• **YOUR OBJECTIVE**:
Transcribe the listing below in its entirety.

• **DATA TO PROCESS**:
## Guanine ribonucleotide biosynthesis, IMP => GDP,GTP (module M00050, complete in this genome)
(1) IMP => Xanthosine 5'-phosphate. IMP + NAD+ + H2O <=> Xanthosine 5'-phosphate + NADH + H+ (R01130, EC 1.1.1.205). Catalysed by IMP dehydrogenase: guaB (NLJ00_11985).
(2) Xanthosine 5'-phosphate => GMP. ATP + Xanthosine 5'-phosphate + Ammonia <=> AMP + Diphosphate + GMP (R01230, EC 6.3.5.2). Catalysed by GMP synthase (glutamine-hydrolysing): guaA (NLJ00_12740). Alternatively: ATP + Xanthosine 5'-phosphate + L-Glutamine + H2O <=> AMP + Diphosphate + GMP + L-Glutamate (R01231, EC 6.3.5.2). Catalysed by GMP synthase (glutamine-hydrolysing): guaA.
(3) GMP <=> GDP. ATP + GMP <=> ADP + GDP (R00332, EC 2.7.4.8). Catalysed by guanylate kinase: gmk (NLJ00_04115).
(4) GDP <=> GTP. ATP + GDP <=> ADP + GTP (R00330, EC 2.7.4.6). Catalysed by nucleoside-diphosphate kinase: NLJ00_24530.

## Pyrimidine ribonucleotide biosynthesis, UMP => UDP/UTP,CDP/CTP (module M00052, complete in this genome)
(1) UMP <=> UDP. ATP + UMP <=> ADP + UDP (R00158, EC 2.7.4.22). Catalysed by uridylate kinase: pyrH (NLJ00_03275).
(2) UDP <=> UTP. ATP + UDP <=> ADP + UTP (R00156, EC 2.7.4.6). Catalysed by nucleoside-diphosphate kinase: NLJ00_24530.
(3) UTP => CTP. ATP + UTP + Ammonia <=> ADP + Orthophosphate + CTP (R00571, EC 6.3.4.2). Catalysed by CTP synthase: NLJ00_12805. Alternatively: ATP + UTP + L-Glutamine + H2O <=> ADP + Orthophosphate + CTP + L-Glutamate (R00573, EC 6.3.4.2). Catalysed by CTP synthase: NLJ00_12805.
(4) CTP <=> CDP. ATP + CDP <=> ADP + CTP (R00570, EC 2.7.4.6). Catalysed by nucleoside-diphosphate kinase: NLJ00_24530.

## Adenine ribonucleotide biosynthesis, IMP => ADP,ATP (module M00049, complete in this genome)
(1) IMP => N6-(1,2-Dicarboxyethyl)-AMP. GTP + IMP + L-Aspartate <=> GDP + Orthophosphate + N6-(1,2-Dicarboxyethyl)-AMP (R01135, EC 6.3.4.4). Catalysed by adenylosuccinate synthase: NLJ00_12015.
(2) N6-(1,2-Dicarboxyethyl)-AMP => AMP. N6-(1,2-Dicarboxyethyl)-AMP <=> Fumarate + AMP (R01083, EC 4.3.2.2). Catalysed by adenylosuccinate lyase: purB (NLJ00_24755).
(3) AMP <=> ADP. ATP + AMP <=> 2 ADP (R00127, EC 2.7.4.3). Catalysed by adenylate kinase: NLJ00_02350.
(4) ADP <=> ATP. ATP + NDP <=> ADP + Nucleoside triphosphate (R00331, EC 2.7.4.6). Catalysed by nucleoside-diphosphate kinase: NLJ00_24530.

## Pyrimidine deoxyribonucleotide biosynthesis, UDP => dTTP (module M00938, partly present)
(1) UDP <=> dUDP. Reaction R02018 (NLJ00_03000, NLJ00_20150, NLJ00_03005, NLJ00_20155), as in step 7 of module M00053.
(2) dUDP <=> dUTP. Reaction R02331 (NLJ00_24530), as in step 8 of module M00053.
(3) dUTP => dUMP. dUTP + H2O <=> dUMP + Diphosphate (R02100, EC 3.6.1.23). Catalysed by dUTP diphosphatase: dut (NLJ00_05725).
(4) dUMP => dTMP. dUMP + 5,10-Methylenetetrahydrofolate <=> Dihydrofolate + dTMP (R02101, EC 2.1.1.45). Catalysed by thymidylate synthase: NLJ00_07785.
(5) dTMP => dTDP. Reaction R02094. No gene of this genome is placed on this step.
(6) dTDP <=> dTTP. ATP + dTDP <=> ADP + dTTP (R02093, EC 2.7.4.6). Catalysed by nucleoside-diphosphate kinase: NLJ00_24530.

## Adenine ribonucleotide degradation, AMP => Urate (module M00958, partly present)
(1) AMP => IMP. Reaction R00181. No gene of this genome is placed on this step.
(2) IMP => Inosine. IMP + H2O <=> Inosine + Orthophosphate (R01126, EC 3.1.3.5). Catalysed by 5'-nucleotidase: NLJ00_15575; 5'/3'-nucleotidase: surE (NLJ00_07515).
(3) From the substrate of step 1: AMP => Adenosine. AMP + H2O <=> Adenosine + Orthophosphate (R00183, EC 3.1.3.5). Catalysed by 5'-nucleotidase: NLJ00_15575; 5'/3'-nucleotidase: surE.
(4) Adenosine => Inosine. Adenosine + H2O <=> Inosine + Ammonia (R01560, EC 3.5.4.4). Catalysed by adenosine deaminase: NLJ00_15470.
(5) Inosine <=> Hypoxanthine. Reaction R01863. No gene of this genome is placed on this step.
(6) Hypoxanthine => Xanthine. Hypoxanthine + NAD+ + H2O <=> Xanthine + NADH + H+ (R01768, EC 1.17.1.4). Catalysed by xanthine dehydrogenase YagR molybdenum-binding subunit: NLJ00_20710; xanthine dehydrogenase YagS FAD-binding subunit: NLJ00_20715; xanthine dehydrogenase YagT iron-sulfur-binding subunit: NLJ00_20720.
(7) Xanthine => Urate. Xanthine + NAD+ + H2O <=> Urate + NADH + H+ (R02103, EC 1.17.1.4). Catalysed by xanthine dehydrogenase YagR molybdenum-binding subunit: NLJ00_20710; xanthine dehydrogenase YagS FAD-binding subunit: NLJ00_20715; xanthine dehydrogenase YagT iron-sulfur-binding subunit: NLJ00_20720.
# Homologous recombination - Xanthomonas sp. ISO98C4
KEGG pathway xan03440
Organism: Xanthomonas sp. ISO98C4 (Prokaryotes > Bacteria > other Gammaproteobacteria > Xanthomonas)
Only part of this genome's gene assignments is listed here.
Class: Genetic Information Processing > Replication and repair

Homologous recombination (HR) is essential for the accurate repair of DNA double-strand breaks (DSBs), potentially lethal lesions. HR takes place in the late S-G2 phase of the cell cycle and involves the generation of a single-stranded region of DNA, followed by strand invasion, formation of a Holliday junction, DNA synthesis using the intact strand as a template, branch migration and resolution. It is investigated that RecA/Rad51 family proteins play a central role. The breast cancer susceptibility protein Brca2 and the RecQ helicase BLM (Bloom syndrome mutated) are tumor suppressors that maintain genome integrity, at least in part, through HR.

[Genes]
AC801_13360: polynucleotide phosphorylase/polyadenylase [K00962; EC 2.7.7.8]
AC801_19350: DNA primase [K02316; EC 2.7.7.101]
AC801_05555: DNA polymerase III subunit delta' [K02341; EC 2.7.7.7]
ruvB (AC801_15725): holliday junction DNA helicase RuvB [K03551; EC 5.6.2.4]
AC801_22080: exodeoxyribonuclease V subunit alpha [K03581; EC 3.1.11.5]
uvrD (AC801_20650): ATP-dependent DNA helicase UvrD/PcrA/SRS2 [K03657; EC 5.6.2.4]
recR (AC801_05465): recombination protein RecR [K06187]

• **EXPECTED ANSWER**:
## Guanine ribonucleotide biosynthesis, IMP => GDP,GTP (module M00050, complete in this genome)
(1) IMP => Xanthosine 5'-phosphate. IMP + NAD+ + H2O <=> Xanthosine 5'-phosphate + NADH + H+ (R01130, EC 1.1.1.205). Catalysed by IMP dehydrogenase: guaB (NLJ00_11985).
(2) Xanthosine 5'-phosphate => GMP. ATP + Xanthosine 5'-phosphate + Ammonia <=> AMP + Diphosphate + GMP (R01230, EC 6.3.5.2). Catalysed by GMP synthase (glutamine-hydrolysing): guaA (NLJ00_12740). Alternatively: ATP + Xanthosine 5'-phosphate + L-Glutamine + H2O <=> AMP + Diphosphate + GMP + L-Glutamate (R01231, EC 6.3.5.2). Catalysed by GMP synthase (glutamine-hydrolysing): guaA.
(3) GMP <=> GDP. ATP + GMP <=> ADP + GDP (R00332, EC 2.7.4.8). Catalysed by guanylate kinase: gmk (NLJ00_04115).
(4) GDP <=> GTP. ATP + GDP <=> ADP + GTP (R00330, EC 2.7.4.6). Catalysed by nucleoside-diphosphate kinase: NLJ00_24530.

## Pyrimidine ribonucleotide biosynthesis, UMP => UDP/UTP,CDP/CTP (module M00052, complete in this genome)
(1) UMP <=> UDP. ATP + UMP <=> ADP + UDP (R00158, EC 2.7.4.22). Catalysed by uridylate kinase: pyrH (NLJ00_03275).
(2) UDP <=> UTP. ATP + UDP <=> ADP + UTP (R00156, EC 2.7.4.6). Catalysed by nucleoside-diphosphate kinase: NLJ00_24530.
(3) UTP => CTP. ATP + UTP + Ammonia <=> ADP + Orthophosphate + CTP (R00571, EC 6.3.4.2). Catalysed by CTP synthase: NLJ00_12805. Alternatively: ATP + UTP + L-Glutamine + H2O <=> ADP + Orthophosphate + CTP + L-Glutamate (R00573, EC 6.3.4.2). Catalysed by CTP synthase: NLJ00_12805.
(4) CTP <=> CDP. ATP + CDP <=> ADP + CTP (R00570, EC 2.7.4.6). Catalysed by nucleoside-diphosphate kinase: NLJ00_24530.

## Adenine ribonucleotide biosynthesis, IMP => ADP,ATP (module M00049, complete in this genome)
(1) IMP => N6-(1,2-Dicarboxyethyl)-AMP. GTP + IMP + L-Aspartate <=> GDP + Orthophosphate + N6-(1,2-Dicarboxyethyl)-AMP (R01135, EC 6.3.4.4). Catalysed by adenylosuccinate synthase: NLJ00_12015.
(2) N6-(1,2-Dicarboxyethyl)-AMP => AMP. N6-(1,2-Dicarboxyethyl)-AMP <=> Fumarate + AMP (R01083, EC 4.3.2.2). Catalysed by adenylosuccinate lyase: purB (NLJ00_24755).
(3) AMP <=> ADP. ATP + AMP <=> 2 ADP (R00127, EC 2.7.4.3). Catalysed by adenylate kinase: NLJ00_02350.
(4) ADP <=> ATP. ATP + NDP <=> ADP + Nucleoside triphosphate (R00331, EC 2.7.4.6). Catalysed by nucleoside-diphosphate kinase: NLJ00_24530.

## Pyrimidine deoxyribonucleotide biosynthesis, UDP => dTTP (module M00938, partly present)
(1) UDP <=> dUDP. Reaction R02018 (NLJ00_03000, NLJ00_20150, NLJ00_03005, NLJ00_20155), as in step 7 of module M00053.
(2) dUDP <=> dUTP. Reaction R02331 (NLJ00_24530), as in step 8 of module M00053.
(3) dUTP => dUMP. dUTP + H2O <=> dUMP + Diphosphate (R02100, EC 3.6.1.23). Catalysed by dUTP diphosphatase: dut (NLJ00_05725).
(4) dUMP => dTMP. dUMP + 5,10-Methylenetetrahydrofolate <=> Dihydrofolate + dTMP (R02101, EC 2.1.1.45). Catalysed by thymidylate synthase: NLJ00_07785.
(5) dTMP => dTDP. Reaction R02094. No gene of this genome is placed on this step.
(6) dTDP <=> dTTP. ATP + dTDP <=> ADP + dTTP (R02093, EC 2.7.4.6). Catalysed by nucleoside-diphosphate kinase: NLJ00_24530.

## Adenine ribonucleotide degradation, AMP => Urate (module M00958, partly present)
(1) AMP => IMP. Reaction R00181. No gene of this genome is placed on this step.
(2) IMP => Inosine. IMP + H2O <=> Inosine + Orthophosphate (R01126, EC 3.1.3.5). Catalysed by 5'-nucleotidase: NLJ00_15575; 5'/3'-nucleotidase: surE (NLJ00_07515).
(3) From the substrate of step 1: AMP => Adenosine. AMP + H2O <=> Adenosine + Orthophosphate (R00183, EC 3.1.3.5). Catalysed by 5'-nucleotidase: NLJ00_15575; 5'/3'-nucleotidase: surE.
(4) Adenosine => Inosine. Adenosine + H2O <=> Inosine + Ammonia (R01560, EC 3.5.4.4). Catalysed by adenosine deaminase: NLJ00_15470.
(5) Inosine <=> Hypoxanthine. Reaction R01863. No gene of this genome is placed on this step.
(6) Hypoxanthine => Xanthine. Hypoxanthine + NAD+ + H2O <=> Xanthine + NADH + H+ (R01768, EC 1.17.1.4). Catalysed by xanthine dehydrogenase YagR molybdenum-binding subunit: NLJ00_20710; xanthine dehydrogenase YagS FAD-binding subunit: NLJ00_20715; xanthine dehydrogenase YagT iron-sulfur-binding subunit: NLJ00_20720.
(7) Xanthine => Urate. Xanthine + NAD+ + H2O <=> Urate + NADH + H+ (R02103, EC 1.17.1.4). Catalysed by xanthine dehydrogenase YagR molybdenum-binding subunit: NLJ00_20710; xanthine dehydrogenase YagS FAD-binding subunit: NLJ00_20715; xanthine dehydrogenase YagT iron-sulfur-binding subunit: NLJ00_20720.
# Homologous recombination - Xanthomonas sp. ISO98C4
KEGG pathway xan03440
Organism: Xanthomonas sp. ISO98C4 (Prokaryotes > Bacteria > other Gammaproteobacteria > Xanthomonas)
Only part of this genome's gene assignments is listed here.
Class: Genetic Information Processing > Replication and repair

Homologous recombination (HR) is essential for the accurate repair of DNA double-strand breaks (DSBs), potentially lethal lesions. HR takes place in the late S-G2 phase of the cell cycle and involves the generation of a single-stranded region of DNA, followed by strand invasion, formation of a Holliday junction, DNA synthesis using the intact strand as a template, branch migration and resolution. It is investigated that RecA/Rad51 family proteins play a central role. The breast cancer susceptibility protein Brca2 and the RecQ helicase BLM (Bloom syndrome mutated) are tumor suppressors that maintain genome integrity, at least in part, through HR.

[Genes]
AC801_13360: polynucleotide phosphorylase/polyadenylase [K00962; EC 2.7.7.8]
AC801_19350: DNA primase [K02316; EC 2.7.7.101]
AC801_05555: DNA polymerase III subunit delta' [K02341; EC 2.7.7.7]
ruvB (AC801_15725): holliday junction DNA helicase RuvB [K03551; EC 5.6.2.4]
AC801_22080: exodeoxyribonuclease V subunit alpha [K03581; EC 3.1.11.5]
uvrD (AC801_20650): ATP-dependent DNA helicase UvrD/PcrA/SRS2 [K03657; EC 5.6.2.4]
recR (AC801_05465): recombination protein RecR [K06187]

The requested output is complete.